[Description of the task] In the records below, find the line containing "STAT3, TLR7, IL4"; restate it and every later line word for word, through the last.

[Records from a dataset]
Paper: PMC6242974
Gene lists read by software from the paper's tables and supplementary files (Rummagene). Names were converted to human gene symbols, whatever the organism studied; row order is not kept.

Column: 41598_2018_Article_35125.nxml--Gene
Genes (9): GADD45A RPLP0 BBC3 PPP1R15A ACTB GAPDH GADD45G DDIT3 CPT2
Source: Rummagene, which extracts columns of genes from supplementary tables. Genes are given as human symbols even where the study used another organism, and not in the table's order.
Gene lists read by software from the paper's tables and supplementary files (Rummagene). Names were converted to human gene symbols, whatever the organism studied; row order is not kept.

Genes (10): TLR8, ARG1, IDO1, IL10, GATA3, TBX21, IL17A, STAT3, TLR7, IL4
Column: Table_2.docx-0-Gene
Caption: Click here for additional data file

Paper: PMC7933669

[Response to the exercise]
Genes (10): TLR8, ARG1, IDO1, IL10, GATA3, TBX21, IL17A, STAT3, TLR7, IL4
Column: Table_2.docx-0-Gene
Caption: Click here for additional data file

Paper: PMC7933669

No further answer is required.